TASK TO CARRY OUT: Nothing but the lines below between the line holding "Genes: WP_000482226.1" and the line holding "Genes: SEEE3944_RS38175 or WP_000645184.1 or SEEE3944_RS31040", inclusive, should appear in the answer, each set down exactly.

EXERCISE DATA:
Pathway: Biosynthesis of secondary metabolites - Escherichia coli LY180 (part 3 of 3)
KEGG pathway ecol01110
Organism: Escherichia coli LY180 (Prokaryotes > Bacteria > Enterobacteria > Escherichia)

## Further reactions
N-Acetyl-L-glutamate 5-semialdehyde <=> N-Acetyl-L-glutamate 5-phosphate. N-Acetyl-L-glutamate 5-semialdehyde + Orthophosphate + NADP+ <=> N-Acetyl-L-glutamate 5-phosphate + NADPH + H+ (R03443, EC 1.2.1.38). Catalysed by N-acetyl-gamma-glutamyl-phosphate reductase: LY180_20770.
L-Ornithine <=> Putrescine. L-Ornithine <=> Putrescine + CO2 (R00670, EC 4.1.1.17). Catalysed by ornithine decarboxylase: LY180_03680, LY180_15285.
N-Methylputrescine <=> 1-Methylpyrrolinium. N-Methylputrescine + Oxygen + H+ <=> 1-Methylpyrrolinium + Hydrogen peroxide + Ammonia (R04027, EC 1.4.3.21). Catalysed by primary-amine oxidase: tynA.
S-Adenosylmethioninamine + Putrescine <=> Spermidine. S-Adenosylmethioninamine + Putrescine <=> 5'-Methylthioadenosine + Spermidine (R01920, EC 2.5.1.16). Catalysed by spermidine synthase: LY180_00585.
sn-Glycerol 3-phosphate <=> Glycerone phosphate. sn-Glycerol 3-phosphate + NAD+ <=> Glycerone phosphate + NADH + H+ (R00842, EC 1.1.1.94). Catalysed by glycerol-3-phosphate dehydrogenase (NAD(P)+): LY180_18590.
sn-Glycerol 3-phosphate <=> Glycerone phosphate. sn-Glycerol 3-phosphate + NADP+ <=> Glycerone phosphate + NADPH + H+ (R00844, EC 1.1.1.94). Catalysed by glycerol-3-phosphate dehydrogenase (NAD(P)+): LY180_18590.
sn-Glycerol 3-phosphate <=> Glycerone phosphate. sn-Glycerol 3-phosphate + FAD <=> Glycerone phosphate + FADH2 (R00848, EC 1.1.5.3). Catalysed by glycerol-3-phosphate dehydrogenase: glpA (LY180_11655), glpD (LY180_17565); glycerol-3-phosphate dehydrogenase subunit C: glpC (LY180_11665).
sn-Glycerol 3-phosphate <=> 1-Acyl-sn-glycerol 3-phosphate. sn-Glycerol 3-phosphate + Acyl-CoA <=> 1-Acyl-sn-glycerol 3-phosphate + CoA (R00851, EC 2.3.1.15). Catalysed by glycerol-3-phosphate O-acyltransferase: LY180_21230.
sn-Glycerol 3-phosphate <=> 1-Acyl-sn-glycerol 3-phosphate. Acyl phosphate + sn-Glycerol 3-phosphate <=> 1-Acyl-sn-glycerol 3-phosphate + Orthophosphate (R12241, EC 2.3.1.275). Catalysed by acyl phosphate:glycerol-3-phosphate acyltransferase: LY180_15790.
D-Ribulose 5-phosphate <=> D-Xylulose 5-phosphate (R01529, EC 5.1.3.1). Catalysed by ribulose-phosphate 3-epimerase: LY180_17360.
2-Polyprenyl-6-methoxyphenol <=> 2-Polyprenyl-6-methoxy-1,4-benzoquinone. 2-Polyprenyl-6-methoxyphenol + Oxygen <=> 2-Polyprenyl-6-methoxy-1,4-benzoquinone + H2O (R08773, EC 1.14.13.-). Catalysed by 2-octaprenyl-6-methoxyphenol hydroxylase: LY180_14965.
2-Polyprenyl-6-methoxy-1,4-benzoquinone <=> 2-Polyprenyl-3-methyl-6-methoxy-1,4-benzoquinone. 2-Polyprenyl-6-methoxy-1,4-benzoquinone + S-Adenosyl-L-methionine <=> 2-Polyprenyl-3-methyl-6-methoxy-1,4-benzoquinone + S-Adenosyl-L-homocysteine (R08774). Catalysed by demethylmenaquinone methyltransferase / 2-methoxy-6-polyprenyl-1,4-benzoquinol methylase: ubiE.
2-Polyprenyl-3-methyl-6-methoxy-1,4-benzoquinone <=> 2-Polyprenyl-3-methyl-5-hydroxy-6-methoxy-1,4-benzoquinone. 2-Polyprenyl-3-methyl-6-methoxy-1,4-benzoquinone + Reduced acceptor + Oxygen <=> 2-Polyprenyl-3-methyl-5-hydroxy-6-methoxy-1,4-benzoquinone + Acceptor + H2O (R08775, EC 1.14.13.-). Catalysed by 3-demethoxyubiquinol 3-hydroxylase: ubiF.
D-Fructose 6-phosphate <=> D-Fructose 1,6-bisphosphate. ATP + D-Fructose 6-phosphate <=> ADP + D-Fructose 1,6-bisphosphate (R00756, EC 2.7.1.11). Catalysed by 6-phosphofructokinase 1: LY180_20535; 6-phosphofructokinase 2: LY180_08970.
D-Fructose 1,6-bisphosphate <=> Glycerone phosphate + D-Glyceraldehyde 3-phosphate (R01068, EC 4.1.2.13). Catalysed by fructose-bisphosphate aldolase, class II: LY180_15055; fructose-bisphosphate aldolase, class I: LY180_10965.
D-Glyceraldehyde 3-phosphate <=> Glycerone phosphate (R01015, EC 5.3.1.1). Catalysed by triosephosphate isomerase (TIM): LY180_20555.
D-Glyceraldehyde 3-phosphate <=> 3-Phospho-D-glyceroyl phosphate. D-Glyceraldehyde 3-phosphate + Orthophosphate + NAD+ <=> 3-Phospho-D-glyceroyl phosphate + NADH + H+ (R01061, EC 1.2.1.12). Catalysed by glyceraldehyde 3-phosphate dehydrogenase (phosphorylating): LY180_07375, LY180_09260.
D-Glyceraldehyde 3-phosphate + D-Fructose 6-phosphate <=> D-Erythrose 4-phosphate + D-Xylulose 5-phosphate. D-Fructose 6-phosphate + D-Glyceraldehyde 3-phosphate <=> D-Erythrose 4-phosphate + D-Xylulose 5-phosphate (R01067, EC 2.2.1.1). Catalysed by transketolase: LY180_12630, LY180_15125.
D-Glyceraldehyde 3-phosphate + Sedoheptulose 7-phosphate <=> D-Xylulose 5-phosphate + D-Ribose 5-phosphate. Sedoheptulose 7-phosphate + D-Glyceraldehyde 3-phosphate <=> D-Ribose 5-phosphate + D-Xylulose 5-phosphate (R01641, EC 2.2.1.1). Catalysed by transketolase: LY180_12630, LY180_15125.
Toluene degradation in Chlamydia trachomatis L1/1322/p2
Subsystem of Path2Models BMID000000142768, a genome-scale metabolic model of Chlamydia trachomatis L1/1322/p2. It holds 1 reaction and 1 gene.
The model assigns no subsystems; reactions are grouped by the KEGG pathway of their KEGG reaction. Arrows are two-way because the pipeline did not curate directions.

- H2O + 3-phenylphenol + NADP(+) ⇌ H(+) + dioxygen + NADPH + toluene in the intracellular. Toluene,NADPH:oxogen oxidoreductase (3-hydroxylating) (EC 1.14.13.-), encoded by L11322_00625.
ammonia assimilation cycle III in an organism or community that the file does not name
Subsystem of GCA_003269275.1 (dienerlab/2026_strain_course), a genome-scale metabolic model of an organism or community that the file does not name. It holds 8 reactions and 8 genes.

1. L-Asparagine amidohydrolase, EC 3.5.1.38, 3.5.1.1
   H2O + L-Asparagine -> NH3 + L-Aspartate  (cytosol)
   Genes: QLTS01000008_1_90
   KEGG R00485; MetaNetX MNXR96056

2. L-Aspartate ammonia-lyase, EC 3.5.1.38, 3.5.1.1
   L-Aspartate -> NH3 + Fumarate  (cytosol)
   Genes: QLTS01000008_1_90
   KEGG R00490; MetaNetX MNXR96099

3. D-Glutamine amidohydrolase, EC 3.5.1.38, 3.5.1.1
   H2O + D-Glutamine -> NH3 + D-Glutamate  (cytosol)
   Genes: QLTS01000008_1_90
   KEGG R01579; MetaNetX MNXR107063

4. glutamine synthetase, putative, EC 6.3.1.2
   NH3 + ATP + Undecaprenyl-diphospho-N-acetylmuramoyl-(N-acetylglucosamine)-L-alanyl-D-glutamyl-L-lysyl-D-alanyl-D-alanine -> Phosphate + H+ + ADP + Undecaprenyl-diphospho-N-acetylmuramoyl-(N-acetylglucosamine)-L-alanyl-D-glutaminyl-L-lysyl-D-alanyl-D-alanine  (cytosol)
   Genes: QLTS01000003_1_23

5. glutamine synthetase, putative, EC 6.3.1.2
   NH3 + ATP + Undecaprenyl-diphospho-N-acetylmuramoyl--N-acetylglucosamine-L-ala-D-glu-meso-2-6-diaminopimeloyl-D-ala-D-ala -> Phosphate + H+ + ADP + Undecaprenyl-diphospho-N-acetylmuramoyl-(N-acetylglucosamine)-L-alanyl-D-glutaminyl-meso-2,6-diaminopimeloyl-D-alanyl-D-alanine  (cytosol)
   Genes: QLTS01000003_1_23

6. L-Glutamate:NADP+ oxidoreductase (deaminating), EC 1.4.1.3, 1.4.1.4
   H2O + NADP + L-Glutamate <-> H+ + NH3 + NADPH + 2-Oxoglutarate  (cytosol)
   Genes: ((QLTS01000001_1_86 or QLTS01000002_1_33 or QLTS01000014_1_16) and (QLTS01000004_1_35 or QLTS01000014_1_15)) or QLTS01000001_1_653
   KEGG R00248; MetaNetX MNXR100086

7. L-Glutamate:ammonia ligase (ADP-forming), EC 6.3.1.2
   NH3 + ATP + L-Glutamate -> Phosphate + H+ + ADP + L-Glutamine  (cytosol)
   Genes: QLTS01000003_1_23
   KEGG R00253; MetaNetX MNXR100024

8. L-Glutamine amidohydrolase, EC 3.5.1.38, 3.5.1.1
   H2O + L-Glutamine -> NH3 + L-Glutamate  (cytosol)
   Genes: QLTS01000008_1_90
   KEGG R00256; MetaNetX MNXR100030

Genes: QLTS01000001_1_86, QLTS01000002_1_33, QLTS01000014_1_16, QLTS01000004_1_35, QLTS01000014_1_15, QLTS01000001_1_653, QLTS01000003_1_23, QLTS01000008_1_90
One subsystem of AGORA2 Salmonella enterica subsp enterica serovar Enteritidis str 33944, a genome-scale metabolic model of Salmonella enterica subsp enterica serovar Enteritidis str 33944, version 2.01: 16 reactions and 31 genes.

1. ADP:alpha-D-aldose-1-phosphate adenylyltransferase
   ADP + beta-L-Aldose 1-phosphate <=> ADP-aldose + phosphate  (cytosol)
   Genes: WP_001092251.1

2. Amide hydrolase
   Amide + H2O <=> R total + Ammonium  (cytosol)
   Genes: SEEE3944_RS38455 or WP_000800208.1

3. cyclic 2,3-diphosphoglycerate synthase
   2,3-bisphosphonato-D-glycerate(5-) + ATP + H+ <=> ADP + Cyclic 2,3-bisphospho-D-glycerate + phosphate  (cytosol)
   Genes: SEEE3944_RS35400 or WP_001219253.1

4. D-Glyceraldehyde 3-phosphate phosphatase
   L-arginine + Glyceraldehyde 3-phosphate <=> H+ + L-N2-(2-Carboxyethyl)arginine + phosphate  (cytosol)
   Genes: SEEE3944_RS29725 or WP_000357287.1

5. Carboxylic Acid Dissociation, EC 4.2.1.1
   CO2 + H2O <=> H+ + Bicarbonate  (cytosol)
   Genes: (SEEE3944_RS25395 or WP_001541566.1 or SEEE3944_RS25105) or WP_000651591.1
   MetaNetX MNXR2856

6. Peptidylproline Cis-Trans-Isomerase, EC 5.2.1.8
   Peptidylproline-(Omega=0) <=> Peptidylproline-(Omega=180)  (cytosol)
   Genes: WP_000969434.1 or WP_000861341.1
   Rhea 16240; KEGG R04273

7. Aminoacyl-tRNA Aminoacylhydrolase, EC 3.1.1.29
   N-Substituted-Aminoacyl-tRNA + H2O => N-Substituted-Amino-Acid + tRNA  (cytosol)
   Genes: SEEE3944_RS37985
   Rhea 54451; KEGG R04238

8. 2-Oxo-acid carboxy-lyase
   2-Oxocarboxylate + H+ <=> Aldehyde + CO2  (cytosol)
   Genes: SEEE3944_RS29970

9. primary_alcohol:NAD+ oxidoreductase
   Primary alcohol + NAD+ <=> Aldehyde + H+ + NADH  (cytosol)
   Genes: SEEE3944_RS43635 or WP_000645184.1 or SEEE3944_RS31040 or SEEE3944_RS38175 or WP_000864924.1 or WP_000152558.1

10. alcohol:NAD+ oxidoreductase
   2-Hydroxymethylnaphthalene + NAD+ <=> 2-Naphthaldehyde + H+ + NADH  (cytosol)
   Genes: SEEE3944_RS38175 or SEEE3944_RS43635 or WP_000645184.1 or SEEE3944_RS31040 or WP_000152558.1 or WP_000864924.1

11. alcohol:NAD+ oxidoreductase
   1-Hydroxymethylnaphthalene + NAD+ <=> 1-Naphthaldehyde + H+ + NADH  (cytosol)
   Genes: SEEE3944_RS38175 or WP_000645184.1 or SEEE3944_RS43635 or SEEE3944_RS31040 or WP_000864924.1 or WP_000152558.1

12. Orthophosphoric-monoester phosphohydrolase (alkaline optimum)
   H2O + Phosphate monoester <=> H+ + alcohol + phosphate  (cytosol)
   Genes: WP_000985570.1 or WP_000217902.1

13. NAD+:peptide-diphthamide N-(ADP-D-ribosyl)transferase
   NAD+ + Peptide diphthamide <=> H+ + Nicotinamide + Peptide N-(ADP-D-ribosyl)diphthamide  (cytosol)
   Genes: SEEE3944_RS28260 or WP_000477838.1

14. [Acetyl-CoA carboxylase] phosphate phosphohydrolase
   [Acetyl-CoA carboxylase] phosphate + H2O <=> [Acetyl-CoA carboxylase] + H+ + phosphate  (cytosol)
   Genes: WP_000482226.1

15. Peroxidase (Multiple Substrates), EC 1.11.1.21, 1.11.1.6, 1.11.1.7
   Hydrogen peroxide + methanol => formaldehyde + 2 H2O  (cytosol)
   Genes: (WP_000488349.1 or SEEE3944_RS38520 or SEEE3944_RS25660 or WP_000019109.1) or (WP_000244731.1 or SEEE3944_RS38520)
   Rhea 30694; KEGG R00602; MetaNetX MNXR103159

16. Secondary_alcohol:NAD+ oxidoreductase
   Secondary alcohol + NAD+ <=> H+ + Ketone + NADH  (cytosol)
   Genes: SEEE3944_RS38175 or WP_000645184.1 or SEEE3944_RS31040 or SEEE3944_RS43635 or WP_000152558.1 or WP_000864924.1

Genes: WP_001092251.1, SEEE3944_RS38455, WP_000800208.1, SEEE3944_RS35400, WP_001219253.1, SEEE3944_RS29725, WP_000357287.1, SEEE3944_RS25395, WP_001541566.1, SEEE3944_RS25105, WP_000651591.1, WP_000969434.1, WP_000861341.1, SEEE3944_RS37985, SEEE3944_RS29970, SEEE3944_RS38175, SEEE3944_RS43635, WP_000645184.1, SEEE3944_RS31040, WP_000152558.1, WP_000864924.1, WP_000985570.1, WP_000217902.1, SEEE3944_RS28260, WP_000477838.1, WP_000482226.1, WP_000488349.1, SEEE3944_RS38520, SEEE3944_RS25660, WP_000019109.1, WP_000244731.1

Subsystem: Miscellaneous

SOLUTION TO THIS PROBLEM:
   Genes: WP_000482226.1

15. Peroxidase (Multiple Substrates), EC 1.11.1.21, 1.11.1.6, 1.11.1.7
   Hydrogen peroxide + methanol => formaldehyde + 2 H2O  (cytosol)
   Genes: (WP_000488349.1 or SEEE3944_RS38520 or SEEE3944_RS25660 or WP_000019109.1) or (WP_000244731.1 or SEEE3944_RS38520)
   Rhea 30694; KEGG R00602; MetaNetX MNXR103159

16. Secondary_alcohol:NAD+ oxidoreductase
   Secondary alcohol + NAD+ <=> H+ + Ketone + NADH  (cytosol)
   Genes: SEEE3944_RS38175 or WP_000645184.1 or SEEE3944_RS31040 or SEEE3944_RS43635 or WP_000152558.1 or WP_000864924.1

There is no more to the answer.